Optimality and universality in quantum Zeno dynamics

Abstract

The effective lifetime of a quantum state can increase (the quantum Zeno effect) or decrease (the quantum anti-Zeno effect) in the response to increasing frequency of the repeated measurements and the multiple transitions between these two regimes are potentially possible within the same system. An interesting question arising in this regards is how to choose the optimal schedule of repeated measurements to achieve the maximal possible decay rate of a given quantum state. Addressing the issue of optimality in the quantum Zeno dynamics, we derive a range of rigorous results, which are, due to generality of the theoretical framework adopted here, applicable to the majority of models appeared in the quantum Zeno literature. In particular, we prove the universal dominance of the regular stroboscopic sampling in the sense that it always provides the shortest expected decay time among all possible measurement procedures. However, the implementation of the stroboscopic protocol requires the knowledge of the optimal sampling period which may depend on the fine details of the quantum problem. We demonstrate that this difficulty can be overcome with the tricky non-regular measurement schedule inspired by the scale-free restart strategy used to speed up the completion of the probabilistic algorithms and Internet tasks in computer science as it allows to achieve a near-optimal decay rate in the absence of detailed knowledge of the underlying quantum statistics.

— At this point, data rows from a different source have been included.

Differentially Expressed Genes In Hippocampus Of HD Q175 Mice PMID26900923
Homo sapiens, Enrichr library HDSigDB Human 2021

Study: PMID:26900923
Set type: gene signatures collected for Huntington's disease research
Resource: https://www.hdinhd.org/

Genes (1130):
AAK1, ABCA6, ABCA7, ABCA8, ABHD1, ABHD6, ABI1, ABI2, ABLIM2, ABR, ABRACL, ACAP2, ACAP3, ACOT1, ACOT2, ACOT7, ACSL3, ACSL6, ACSM5, ACTR2, ACVR1, ACVR1C, ACY3, ADA, ADAM11,
ADAM19, ADAM8, ADAMTS2, ADAMTS8, ADCY1, ADCY2, ADCY5, ADCY9, ADGRB1, ADGRB2, ADGRF4, ADGRG1, ADGRL1, ADGRL4, ADI1, ADORA1, AFMID, AGAP2, AGFG2, AGPS, AGTR1, AHCYL1, AIG1, AKAP8L, ALCAM,
ALDH1A1, ALDH3A2, ALOX12B, AMH, AMIGO3, ANAPC2, ANAPC5, ANGPT1, ANKRD13B, ANKRD33B, ANKS1B, ANLN, ANO2, ANO3, ANTXR2, ANXA11, ANXA7, AOC2, AP1G2, AP1S1, AP2A2, AP2B1, APOD, ARC, AREL1,
ARF3, ARHGAP12, ARHGAP24, ARHGAP39, ARHGDIA, ARHGEF17, ARHGEF2, ARHGEF25, ARHGEF26, ARL10, ARL15, ARPC2, ARPC3, ARPC4, ARPC5, ARPP21, ARR3, ARRB2, ARRDC4, ASAP2, ASB8, ASL, ASPNAT, ASRGL1, ATAD2B,
ATF6, ATP1A2, ATP1A3, ATP1B1, ATP1B2, ATP2A2, ATP2B1, ATP2B2, ATP6V1B1, ATP6V1G2, ATP8B2, ATP9A, ATRAID, AXL, B3GALNT2, B4GALNT4, B4GAT1, BAALC, BAIAP2, BAIAP3, BAMBI, BCAN, BCHE, BCL11A, BDNF,
BHLHE40, BMP1, BOK, BRD9, BRINP1, BRINP3, BRPF1, BRS3, BSCL2, BSN, BTBD9, BTG1, BUB1B-PAK6, BUB3, C1QL2, C2CD2L, C2CD4A, C2CD4B, CA11, CA4, CABLES2, CABP7, CACNA1A, CACNA1G, CACNA2D3,
CACNB1, CACNB2, CACNG8, CADM2, CALCR, CALM1, CALM2, CALM3, CAMK1D, CAMK2A, CAMK2B, CAMK2D, CAMK2N1, CAMK2N2, CAMKK1, CAMKK2, CAMKV, CAMTA1, CAMTA2, CAP2, CAPN5, CAPZA2, CARHSP1, CASR, CBX4,
CBX8, CCDC134, CCDC28B, CCDC3, CCDC88B, CD109, CD151, CD200, CD24, CD36, CD82, CD99L2, CDC25B, CDC40, CDC42EP1, CDC42SE2, CDH24, CDHR1, CDK14, CDK18, CDK9, CDKN1C, CDR2, CEBPA, CEBPB,
CELF2, CELF5, CEROX1, CFAP100, CFAP221, CFB, CGREF1, CHDH, CHGB, CHIA, CHL1, CHN1, CHRD, CHRM1, CHRM3, CHRNB1, CHST1, CIDEA, CITED2, CLDN12, CLDN14, CLDN22, CLDN24, CLEC11A, CLEC1A,
CLEC9A, CLMP, CLSTN2, CLU, CMPK2, CNIH2, CNIH3, CNKSR2, CNNM1, CNOT12, CNTNAP1, CNTNAP2, COBLL1, COL16A1, COL20A1, COL4A1, COL5A2, COL9A2, COMMD7, COPS7B, COQ10B, CPE, CPLX2, CPNE4, CPNE6,
CPNE7, CPNE9, CPOX, CPT2, CRACD, CRACDL, CRIM1, CRYZL2P, CSNK1A1, CTBP2, CTNNA1, CTNNB1, CTSL, CTSV, CTTN, CTTNBP2, CTXN1, CTXND1, CUL7, CX3CL1, CYBRD1, CYFIP2, CYGB, CYP26B1, CYP27A1,
CYP51A1, CYTH1, DAB1, DAGLA, DBH, DBP, DCLK1, DCLK3, DDN, DDX46, DGAT2L6, DGKZ, DHCR24, DHRS1, DHX33, DIRAS2, DIXDC1, DKK3, DLG4, DLGAP1, DMPK, DMTN, DNAH5, DNAJB5, DNAJC21,
DNM1, DNPEP, DOC2B, DOCK11, DOCK4, DPF3, DPP6, DPY19L3, DPYSL5, DRC1, DRD5, DUSP1, DUSP15, DUSP18, DUSP26, DUSP5, ECE2, EDIL3, EFEMP1, EFNB3, EFR3A, EFTUD2, EGR2, ELL, ELL2,
EMILIN2, ENC1, ENO2, ENPP6, EPB41L4A, EPHA10, EPHA4, EPHA5, EPHA6, EPHA7, EPHX1, EPOP, EPOR, ERC2, ERF, ETNK2, ETV3, EVC2, EVI2A, EXTL1, FAAH, FABP7, FADS1, FAH, FAM131A,
FAM13A, FAM13C, FAM163B, FAM219B, FAM222A, FBXL16, FBXO3, FBXO33, FBXW7, FDFT1, FEZ2, FGF1, FHIP1A, FHL1, FIBIN, FKBP14, FLII, FLOT1, FMNL1, FMNL2, FOLH1, FOLH1B, FOSB, FOXP2, FRAT1,
FRAT2, FRMD5, FRMD6, FRZB, FSTL5, FUZ, GAB2, GAB4, GABRA4, GABRA5, GABRB3, GABRD, GABRQ, GADD45B, GALNT11, GALNT17, GALNTL6, GALR2, GAP43, GDA, GDI1, GFOD1, GFRA1, GFRA2, GIT1,
GJA1, GJB1, GLRA2, GLRA3, GLTP, GLUL, GNAI1, GNAI2, GNAQ, GNB4, GNG11, GNG12, GNG4, GPC1, GPC3, GPCPD1, GPM6B, GPR137C, GPR155, GPR19, GPR63, GPRC5B, GPSM1, GRB14, GREM1,
GRHPR, GRIA1, GRIA2, GRIK3, GRIK5, GRIN1, GRIN2C, GRIPAP1, GRK4, GSG1L, GSN, GUCY2F, GUCY2GP, HABP4, HAPLN4, HCN3, HHIP, HIPK4, HIVEP2, HMGCR, HOMER3, HOXC6, HPCA, HPCAL1, HPN,
HS3ST4, HSD11B1, HSDL2, HSPA14, HTR4, HTR5A, HTR7, HTRA4, HTT, IDO2, IER2, IER5, IER5L, IFT80, IGF2-AS, IGFBP2, IGFBP4, IGFBP5, IGLON5, IGSF1, IGSF9B, IL27RA, ILK, INCA1, INKA2,
INSIG1, INTS4, IP6K2, IQGAP2, IQSEC2, IQSEC3, IRS4, ISOC1, ITGA11, ITPKA, ITPR1, IYD, JPH1, JPH4, JSRP1, JUN, KALRN, KBTBD11, KCNA1, KCNAB1, KCNAB2, KCNC1, KCNC3, KCNF1, KCNH3,
KCNH4, KCNIP2, KCNIP4, KCNJ9, KCNK4, KCNN2, KCNQ5, KCNS2, KCTD1, KCTD15, KCTD17, KCTD4, KHNYN, KIAA1755, KIF17, KIF5C, KIFBP, KIT, KITLG, KIZ, KL, KLC2, KLF10, KLHL13, KLHL2,
KLHL34, KLHL5, KLK8, KNOP1, KPTN, KRI1, KRT9, L3MBTL1, LARGE1, LATS2, LCT, LDB1, LDLR, LEFTY1, LEFTY2, LGI4, LHPP, LIMD2, LINGO1, LINGO3, LMO4, LONP2, LPL, LRATD1, LRATD2,
LRRC10B, LRRC20, LRRC3, LRRN1, LRRN3, LRRTM2, LSM11, LSM8, LTA4H, LUM, LYN, LYNX1, LYNX1-SLURP2, LYPD1, LZTS3, MACROD1, MAGED2, MAGEL2, MAPK1, MAPK10, MAPK3, MAPK4, MARCHF8, MARCKS, MAS1,
MASP1, MAST3, MATN2, MB21D2, MBD4, MCM3AP, MCM6, MCUB, MEIS1, MET, METTL17, METTL26, MGAT5B, MGLL, MICAL2, MICOS10-NBL1, MIEF1, MIEF2, MINDY1, MINK1, MIR124-1HG, MKNK2, MMP17, MMP21, MOB3C,
MPPED1, MPV17L, MRAP2, MRGPRE, MRPL33, MSANTD3-TMEFF1, MSH3, MSMO1, MSRA, MTA2, MTCH2, MTUS2, MUC6, MVD, MXD1, MYL6B, MYLK3, MYO1H, MYT1, NAA40, NAB2, NAGK, NALCN, NAPA, NBL1,
NCALD, NCAN, NCDN, NCKAP1, NCS1, NDRG2, NECAB3, NECTIN3, NELL2, NEO1, NET1, NETO1, NEUROD2, NEUROD6, NFE2L3, NFKBIZ, NFX1, NFYA, NHLH1, NIFK, NIPAL3, NKX2-8, NOD1, NORAD, NOS1AP,
NPAS4, NPHP4, NPR1, NPTN, NPTX1, NPY, NR1D1, NR3C2, NR4A3, NRCAM, NRN1, NRP2, NSDHL, NSF, NT5DC3, NTNG2, NTSR1, NTSR2, NUMBL, NYAP1, OCIAD2, ODF2, OGN, OLFM1, OLIG1,
OLIG2, ONECUT1, ONECUT2, OPRD1, OPRL1, ORAI2, ORAI3, OSBPL5, OTOF, OTOGL, OVGP1, OXSR1, P2RX5, P2RX6, P2RY4, PACSIN1, PAFAH1B3, PAGR1, PAK6, PARM1, PARP12, PARP4, PAX2, PCDH1, PCDH10,
PCDH11X, PCDH11Y, PCDH15, PCDH19, PCDHAC1, PCDHGB6, PCDHGC5, PCNX2, PCSK2, PDE1C, PDE2A, PDE4B, PDLIM5, PER1, PER3, PERM1, PEX5L, PGBD5, PGM5, PHACTR2, PHF20L1, PHYHIP, PI4KA, PIP4K2C, PIP5K1C,
PITPNM2, PIWIL2, PJA2, PLA2G2F, PLAGL1, PLBD2, PLCB1, PLCE1, PLCH1, PLCH2, PLCZ1, PLD3, PLEKHA2, PLEKHB2, PLEKHG5, PLK2, PLK5, PLPP2, PLPP3, PLPPR1, PLS3, PLSCR4, PLXNA1, PLXNA3, PLXNC1,
PNCK, PNISR, PNKD, POFUT4, POLG, POU3F1, POU6F1, PPFIA2, PPFIA3, PPM1E, PPP1CB, PPP1R14A, PPP1R1A, PPP1R1B, PPP1R3B, PPP1R3C, PPP1R7, PPP1R9B, PPP2R2C, PPP2R5C, PPP3CA, PPP3R1, PPP4R4, PPP6R1, PRADC1,
PRICKLE1, PRICKLE2, PRKACB, PRKCA, PRKCB, PRKCE, PRKCG, PRKCQ, PRMT2, PROKR2, PRPS1, PRPSAP1, PRRG1, PRRG3, PRRT2, PRSS52P, PRUNE2, PRX, PSAT1, PSD, PTCD1, PTGS2, PTK2B, PTMS, PTPN3,
PTPRD, PTPRF, PTPRK, PTPRO, PXDN, R3HDM1, RAB6B, RAB9B, RABGAP1L, RACGAP1, RAD21, RAD52, RAMP3, RAPGEF2, RAPGEFL1, RASD1, RASD2, RASGEF1A, RASGRP1, RASL10A, RASL11A, RASL11B, RAVER2, RBFOX1, RBFOX3,
RBM28, RBM43, RCAN3, RCN1, RCVRN, RDX, RELL1, RFC5, RFLNB, RFTN1, RGS11, RGS12, RGS7BP, RGS8, RHBDF1, RHOBTB2, RIMBP2, RIMKLB, RIN1, RIPOR1, RIT2, RND2, RND3, RNF166, RNF180,
RNF43, RNGTT, RNPEP, ROBO3, RPH3A, RPRM, RPS6KA4, RPS6KA5, RPS6KL1, RRAGB, RRM2B, RSPO1, RSU1, RTKN2, RTL3, RTL8A, RTL8B, RTL8C, RTN4R, RWDD3, RXRG, RYR2, S100B, S1PR1, SALL2,
SAMD14, SART3, SBNO1, SCAPER, SCCPDH, SCML4, SCN1B, SCN3A, SCN3B, SCN4B, SCN7A, SCN9A, SCUBE1, SDC2, SDF4, SDS, SEC14L1, SEC14L2, SEC24D, SEMA3A, SEMA4A, SEMA4D, SEMA7A, SENP2, SEPTIN11,
SEPTIN3, SEPTIN5, SERINC5, SERPINB8, SERPINF1, SERPINF2, SERTAD1, SFMBT2, SFSWAP, SFXN5, SGPP2, SH3BGRL3, SH3BP1, SH3BP5, SH3GL2, SH3GL3, SH3KBP1, SHANK1, SHANK3, SHISA6, SHKBP1, SHROOM1, SIPA1L1, SIRT2, SKAP2,
SLA, SLC10A7, SLC17A7, SLC1A2, SLC20A1, SLC24A2, SLC25A22, SLC25A23, SLC25A27, SLC2A9, SLC30A2, SLC39A2, SLC45A3, SLC4A4, SLC5A6, SLC6A15, SLC6A8, SLC7A14, SLC8A2, SLC9A4, SLC9D1, SLCO3A1, SLITRK1, SMAD3, SMARCD3,
SMOC1, SNAP25, SNAPC4, SNCAIP, SNPH, SNTB2, SOCS5, SORCS1, SORCS3, SORT1, SOSTDC1, SOX8, SPAG5, SPATA2L, SPATS2L, SPINK8, SPINT2, SPON1, SPPL3, SPRED2, SPTSSA, SQLE, SRC, SRD5A1, SREBF2,
SRF, SSC5D, SSTR1, ST6GALNAC5, ST8SIA5, STAC2, STAT6, STC1, STIM2, STK26, STPG1, STRA6, STXBP5L, STXBP6, STYK1, SUSD6, SV2B, SYN3, SYNE1, SYNPO, SYPL1, SYT1, SYT12, SYT7, SYT9,
TACC2, TAFA1, TAL1, TAMALIN, TANC1, TBC1D9B, TBCE, TCF12, TEAD1, TECTB, TEKT1, TERT, TEX15, TGFA, THBD, THBS3, THEM6, THPO, THSD4, TIMM22, TIMP2, TLE1, TM6SF2, TMC3, TMEFF1,
TMEM121B, TMEM132E, TMEM163, TMEM178A, TMEM198, TMEM200A, TMEM209, TMEM210, TMEM215, TMEM97, TMIE, TMPRSS5, TMPRSS6, TMSB4X, TMTC1, TMTC4, TNFRSF25, TNIP2, TNXA, TNXB, TP73, TPPP, TRAFD1, TRAK2, TRANK1,
TRHDE, TRIB2, TRIM2, TRIM37, TRIM9, TRMT2B, TRPA1, TRPC6, TRPC7, TRPV2, TSPAN13, TSPAN5, TTC19, TTL, TTLL11, TTLL3, TTYH1, TUBA1A, TUBA1B, TUBA4A, TUBB, TYRO3, TYRP1, UBA3, UBE2E1,
UBTF, UCN3, UMODL1, UNC13A, UNC13B, UPK1A, USP11, VAMP1, VAT1, VIPR1, VSIG2, VWA1, VWA5A, WASF1, WASHC2A, WASHC2C, WASL, WDR41, WDR6, WDR90, WFS1, WIPF3, WIZ, WLS, WNK4,
WNT16, WNT2, WNT7B, WSB1, WSCD2, XPR1, YPEL4, YWHAH, ZAP70, ZBTB2, ZBTB43, ZBTB8B, ZC3H3, ZCCHC12, ZCCHC18, ZCCHC24, ZEB2, ZFAND2B, ZFP57, ZFPM1, ZGLP1, ZMAT5, ZMYND8, ZNF317, ZNF423,
ZNF488, ZNF512, ZNF706, ZSCAN2, ZSWIM5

Besides, our general approach reveals unexpected universality displayed by the quantum systems subject to the optimally tuned rate of Poissonian measurements and the simple statistical criteria to discriminate between Zeno and anti-Zeno regimes following from this universality. We illustrate our findings with an example of Zeno dynamics in the system of optically-trapped ultra-cold atoms and discuss the implications arising from them.